To better understand this issue, researchers can reverse this logic: instead of using the distance to calculate the Hubble constant, they can use different versions of the Hubble constant to predict how far away a specific object should be. Scolnic compares the values of the Hubble Constant and predicts the distance from Earth to the nearby Coma galaxy clusters based on different versions of the constant. Other scientists had been hoping to find a way to measure the distance to the nearby Coma cluster in order to obtain a more comprehensive testing ground for the Hubble constant. “We realized [we] knew a way to measure the distance to the Coma cluster, and if we combined it with [data from other collaborations], then [we] could have kind of one of the best measurements of the expansion of the universe,” Scolnic said.

 While a large team at the Dark Energy Spectroscopic Instrument (DESI) collected extensive distance data to use in Hubble constant calculations by studying the structure of early galaxies, Scolnic’s team applied an even broader approach. In addition to DESI data, the team focused on measuring distances to nearby objects, providing a more comprehensive measurement.
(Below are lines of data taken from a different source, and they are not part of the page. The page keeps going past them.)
# NtrC regulon

Organism: Phenylobacterium zucineum HLK1
Source: RegPrecise 3
Regulator type: Transcription factor
Regulation mode: activator (repressor)
Size: 9 genes in 3 operons
Method: comparative genomics reconstruction; positions are relative to the first gene's start codon

Regulated operons:
Operon glnB-glnA
  Site: CGCCCATTCCTTAGGCG at -140 (score 4.1)
  glnB (PHZ_c1573): Nitrogen regulatory protein P-II
  glnA (PHZ_c1572): Glutamine synthetase type I (EC 6.3.1.2)
Operon glnK
  Site: TGCACAGAAATCGGGCG at -211 (score 4)
  glnK (PHZ_c1361): nitrogen regulatory protein P-II
Operon nifR3-ntrB-ntrC-ntrY-ntrX-dat
  Site: TGATTAGAAAATGAGCA at -10 (score 4.6)
  nifR3 (PHZ_c1732): Nitrogen assimilation transcriptional regulator NtrX, Fis family
  ntrB (PHZ_c1731): Nitrogen regulation protein NR(II) (EC 2.7.3.-)
  ntrC (PHZ_c1730): Nitrogen regulation protein NR(I), Fis family
  ntrY (PHZ_c1729): Nitrogen regulation protein NtrY, sensor kinase (EC 2.7.3.-)
  ntrX (PHZ_c1728): Nitrogen assimilation transcriptional regulator NtrX, Fis family
  dat (PHZ_c1727): D-alanine aminotransferase (EC 2.6.1.21)

Biological process: Nitrogen assimilation
Effector: Phosphorylated NtrB, signal histidine kinase
Regulator family: Fis
Regulator locus tag: PHZ_c1730
Regulog: NtrC - Caulobacterales
Steroid biosynthesis in Pseudomonas putida
Subsystem of Taffi2014 - Extension of metabolic reconstruction of Pseudomonas putida KT2440 with aerobic pathway of PCBs degradation (BioModels MODEL1407250000), a genome-scale metabolic model of Pseudomonas putida. It holds 10 reactions and 9 genes.

- Glyceraldehyde 3-phosphate + H+ + Pyruvate => CO2 + 1-deoxy-D-xylulose 5-phosphate in the cytoplasm. 1-deoxy-D-xylulose 5-phosphate synthase (EC 2.2.1.7), encoded by PP_0527. PMID 11034300.
- 1-deoxy-D-xylulose 5-phosphate + H+ + NADPH => 2-C-methyl-D-erythritol 4-phosphate + NADP+ in the cytoplasm. 1-deoxy-D-xylulose reductoisomerase (EC 1.1.1.267), encoded by PP_1597. PMID 11034300.
- 2-C-methyl-D-erythritol 4-phosphate + CTP + H+ => 4-(cytidine 5'-diphospho)-2-C-methyl-D-erythritol + Diphosphate in the cytoplasm. 2-C-methyl-D-erythritol 4-phosphate cytidylyltransferase (EC 2.7.7.60), encoded by PP_1614. PMID 12534463.
- 4-(cytidine 5'-diphospho)-2-C-methyl-D-erythritol + ATP => 2-phospho-4-(cytidine 5'-diphospho)-2-C-methyl-D-erythritol + ADP + H+ in the cytoplasm. 4-(cytidine 5'-diphospho)-2-C-methyl-D-erythritol kinase (EC 2.7.1.148), encoded by PP_0723. PMID 12534463.
- 2-phospho-4-(cytidine 5'-diphospho)-2-C-methyl-D-erythritol => 2-C-methyl-D-erythritol 2,4-cyclodiphosphate + CMP in the cytoplasm. 2-C-methyl-D-erythritol 2,4-cyclodiphosphate synthase (EC 4.6.1.12), encoded by PP_1618. PMID 12534463.
- 2-C-methyl-D-erythritol 2,4-cyclodiphosphate + H+ => 1-hydroxy-2-methyl-2-(E)-butenyl 4-diphosphate + H2O in the cytoplasm. 2C-methyl-D-erythritol 2,4 cyclodiphosphate dehydratase, encoded by PP_0853. PMID 12534463.
- 1-hydroxy-2-methyl-2-(E)-butenyl 4-diphosphate + H+ + NADH => H2O + Isopentenyl diphosphate + NAD+ in the cytoplasm. 1-hydroxy-2-methyl-2-(E)-butenyl 4-diphosphate reductase (ipdp) (EC 1.17.1.2), encoded by PP_0606. PMID 12534463.
- Dimethylallyl diphosphate + Isopentenyl diphosphate => Geranyl diphosphate + Diphosphate in the cytoplasm. dimethylallyltranstransferase (EC 2.5.1.1), encoded by PP_0528. PMID 12534463.
- Geranyl diphosphate + Isopentenyl diphosphate => Farnesyl diphosphate + Diphosphate in the cytoplasm. geranyltranstransferase (EC 2.5.1.10), encoded by PP_0528. PMID 12534463.
- Isopentenyl diphosphate <=> Dimethylallyl diphosphate in the cytoplasm. isopentenyl-diphosphate D-isomerase (EC 5.3.3.2), encoded by PP_0565. PMID 12534463.
Reaction: sphing-4-enine + H(+) + tetracosanoate = N-Lignoceroylsphingosine + H2O
Mass and charge balanced.
Compounds:
- sphing-4-enine (MNXM1364420; chebi:26743), C18H37NO2, charge 0, SMILES CCCCCCCCCCCCCC=C[C@@H](O)[C@@H](N)CO
- H(+) (MNXM1; mnx:PROTON), H, charge 1, SMILES [H+]
- tetracosanoate (MNXM3297; chebi:31014), C24H47O2, charge -1, SMILES CCCCCCCCCCCCCCCCCCCCCCCC(=O)[O-]
- N-Lignoceroylsphingosine (MNXM1369608; sabiorkM:29415), C42H83NO3, charge 0, SMILES CCCCCCCCCCCCC/C=C/C(O)C(CO)N=C(O)CCCCCCCCCCCCCCCCCCCCCCC
- H2O (WATER; mnx:WATER), H2O, charge 0, SMILES [H]O[H]

The same reaction in each source database:
- SABIO-RK: H2O + N-Lignoceroylsphingosine = Sphingosine + Lignoceric acid

Names: ceramidase
EC numbers: 3.5.1.23 (ceramidase)
Source identifiers: SABIO-RK 13802
MetaNetX MNXR197299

These methods of finding the Hubble constant predict that the Coma cluster is 98.5 megaparsecs away—equivalent to about 321 million light-years.

Meanwhile, at the edge of how far back we can look at our universe is a wall of incredibly even radiation from when the universe was hot, small, uniformly distributed, and opaque. Before then, the universe was so dense that light could not travel further than the size of an atom. This cosmic microwave background, the first light we can see from the early universe, is used alongside the Lambda-CDM model, our best current cosmological model of the universe’s evolution, to arrive at a Hubble constant value that predicts the distance to Coma to be 111.8 megaparsecs. However, other measurements from the James Webb Telescope and the Hubble Telescope all claim the distance to Coma must be under one hundred megaparsecs. Even more telling, the discrepancies are extremely unlikely to be explained by randomness. In other words, our best model of cosmology has room for improvement.

These sorts of cracks in a model stimulate flurries of excitement among cosmologists. For a field studying how our universe grew, cosmology involves a substantial devotion to the refinement of simple physical models. “There’s very much a sense that the universe is kind of simple and explainable, and if you add too many ingredients, you lose sight of that,” Scolnic said. While astrophysicists require rigorous data analysis, precise instruments, and strict statistical models, they also have a desire for elegance. Elegance guides the belief that there is a continuous narrative, spoken by math and matter, from 13.8 billion years ago to now.

Within the flaws of our current cosmological model, new ideas are being tested by other scientists. Behind the Hubble constant and universal expansion are dark energy and dark matter,  the difficult-to-detect majority of matter and energy in our universe according to cosmologists’ best calculations. “People are part of the five percent of matter, and we have eyes and ears, and […] all this complexity. But what we assume for dark energy which makes up seventy percent is, it’s precisely one exact thing, and that’s it,” Scolnic said. Our ignorance about the nature of dark matter and dark energy means that there could be a variety of complex phenomena at play behind the scenes. With more research, new opportunities to understand these fundamental components of the cosmos may emerge.

The expansion rate dictated by the Hubble constant is key to constructing a cohesive narrative of the universe. Thanks to new findings and ever more precise measurements, we know there might be new characters in the story.